All’interno della nuova Mondeo e della nuova Kuga, per esempio, è possibile scoprire che i pannelli porta sono realizzati in plastiche composte al 50% da kenaf, più leggeri del 30% rispetto ai rivestimenti tradizionali.
Ford ha stabilito una partnership con Heinz per studiare l’utilizzo degli scarti di lavorazione dei pomodori, per trasformarli in un sottoprodotto ecosostenibile dalle qualità simili a quelle della plastica. L’Ovale Blu è, inoltre, uno dei fondatori del consorzio Bioplastic Feedstock Alliance, creato assieme ad Heinz, WWF, Unilever e altri partner globali, che promuove lo sviluppo responsabile di plastiche realizzate a partire dalle fibre vegetali.
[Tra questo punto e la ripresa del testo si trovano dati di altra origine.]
13. 2-Acyl-sn-glycero-3-phosphoethanolamine (n-C16:1) transporter via facilitated diffusion (periplasm)
   2-Acyl-sn-glycero-3-phosphoethanolamine (n-C16:1) [periplasm] => 2-Acyl-sn-glycero-3-phosphoethanolamine (n-C16:1) [cytosol]

14. 2-Acyl-sn-glycero-3-phosphoethanolamine (n-C18:0) transporter via facilitated diffusion (periplasm)
   2-Acyl-sn-glycero-3-phosphoethanolamine (n-C18:0) [periplasm] => 2-Acyl-sn-glycero-3-phosphoethanolamine (n-C18:0) [cytosol]

15. 2-Acyl-sn-glycero-3-phosphoethanolamine (n-C18:1) transporter via facilitated diffusion (periplasm)
   2-Acyl-sn-glycero-3-phosphoethanolamine (n-C18:1) [periplasm] => 2-Acyl-sn-glycero-3-phosphoethanolamine (n-C18:1) [cytosol]

16. 2-Acyl-sn-glycero-3-phosphoglycerol (n-C12:0) transporter via facilitated diffusion (periplasm)
   2-Acyl-sn-glycero-3-phosphoglycerol (n-C12:0) [periplasm] => 2-Acyl-sn-glycero-3-phosphoglycerol (n-C12:0) [cytosol]

17. 2-Acyl-sn-glycero-3-phosphoglycerol (n-C14:0) transporter via facilitated diffusion (periplasm)
   2-Acyl-sn-glycero-3-phosphoglycerol (n-C14:0) [periplasm] => 2-Acyl-sn-glycero-3-phosphoglycerol (n-C14:0) [cytosol]

18. 2-Acyl-sn-glycero-3-phosphoglycerol (n-C14:1) transporter via facilitated diffusion (periplasm)
   2-Acyl-sn-glycero-3-phosphoglycerol (n-C14:1) [periplasm] => 2-Acyl-sn-glycero-3-phosphoglycerol (n-C14:1) [cytosol]

19. 2-Acyl-sn-glycero-3-phosphoglycerol (n-C16:0) transporter via facilitated diffusion (periplasm)
   2-Acyl-sn-glycero-3-phosphoglycerol (n-C16:0) [periplasm] => 2-Acyl-sn-glycero-3-phosphoglycerol (n-C16:0) [cytosol]

20. 2-Acyl-sn-glycero-3-phosphoglycerol (n-C16:1) transporter via facilitated diffusion (periplasm)
   2-Acyl-sn-glycero-3-phosphoglycerol (n-C16:1) [periplasm] => 2-Acyl-sn-glycero-3-phosphoglycerol (n-C16:1) [cytosol]

21. 2-Acyl-sn-glycero-3-phosphoglycerol (n-C18:0) transporter via facilitated diffusion (periplasm)
   2-Acyl-sn-glycero-3-phosphoglycerol (n-C18:0) [periplasm] => 2-Acyl-sn-glycero-3-phosphoglycerol (n-C18:0) [cytosol]

22. 2-Acyl-sn-glycero-3-phosphoglycerol (n-C18:1) transporter via facilitated diffusion (periplasm)
   2-Acyl-sn-glycero-3-phosphoglycerol (n-C18:1) [periplasm] => 2-Acyl-sn-glycero-3-phosphoglycerol (n-C18:1) [cytosol]

23. 3,4DHBZ1t LPAREN pp RPAREN
   H+ [periplasm] + 3,4-Dihydroxybenzoate [periplasm] <=> H+ [cytosol] + 3,4-Dihydroxybenzoate [cytosol]

24. H+/Isovalerate symport (periplasm)
   H+ [periplasm] + 3-Methylbutanoic acid [periplasm] => H+ [cytosol] + 3-Methylbutanoic acid [cytosol]
   Genes: SEED_fig_53246_47_peg_1804

25. Na+/Isovalerate symport (periplasm)
   Sodium [periplasm] + 3-Methylbutanoic acid [periplasm] => Sodium [cytosol] + 3-Methylbutanoic acid [cytosol]
   Genes: SEED_fig_53246_47_peg_1804
Generated by homology with MetaCyc database (JunGeng/Microbiota-D3): flavin biosynthesis III (fungi)
Organism: Segatella copri DSM 18205
6 reactions and 4 genes.

1. GTP cyclohydrolase II, EC 3.5.4.25
   GTP + 3 H2O → 2,5-diamino-6-(5-phospho-D-ribosylamino)pyrimidin-4(3H)-one + formate + diphosphate + 2 H+  (system)
   Genes: LK433_RS00015

2. 3,4-dihydroxy-2-butanone-4-phosphate synthase;3,4-dihydroxy-2-butanone 4-phosphate synthase;3,4 dihydroxy-2-butanone-4-phosphate synthase, EC 4.1.99.12
   D-ribulose 5-phosphate → 1-deoxy-L-glycero-tetrulose 4-phosphate + formate + H+  (system)
   Genes: LK433_RS00015

3. 6,7-dimethyl-8-ribityllumazine synthase, EC 2.5.1.78
   5-amino-6-(D-ribitylamino)uracil + 1-deoxy-L-glycero-tetrulose 4-phosphate → 6,7-dimethyl-8-(1-D-ribityl)lumazine + H+ + phosphate + 2 H2O  (system)
   Genes: ribH

4. riboflavine synthetase;riboflavin synthase;riboflaving synthase, EC 2.5.1.9
   2 6,7-dimethyl-8-(1-D-ribityl)lumazine + H+ → 5-amino-6-(D-ribitylamino)uracil + riboflavin  (system)
   Genes: LK433_RS05640

5. riboflavin kinase, EC 2.7.1.26
   ATP + riboflavin → ADP + FMN + H+  (system)
   Genes: LK433_RS01655

6. FAD synthetase;FMN adenylyltransferase, EC 2.7.7.2
   ATP + FMN + H+ → FAD + diphosphate  (system)
   Genes: LK433_RS01655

La ricerca sui materiali fa parte di una completa serie di misure che Ford adotta per rendere sempre più sostenibile la propria operatività globale. Dal 2000, per esempio, Ford ha ridotto da 64 a 24 i milioni di litri d’acqua utilizzati ogni anno per la produzione dei propri veicoli. Nel 2014 Ford Motor Company ha ricevuto un importante riconoscimento per il proprio impegno nella sostenibilità ambientale: la prima posizione della classifica 50 Best Global Green Brands 2014 di Interbrand, che premia i Brand globali più ecosostenibili.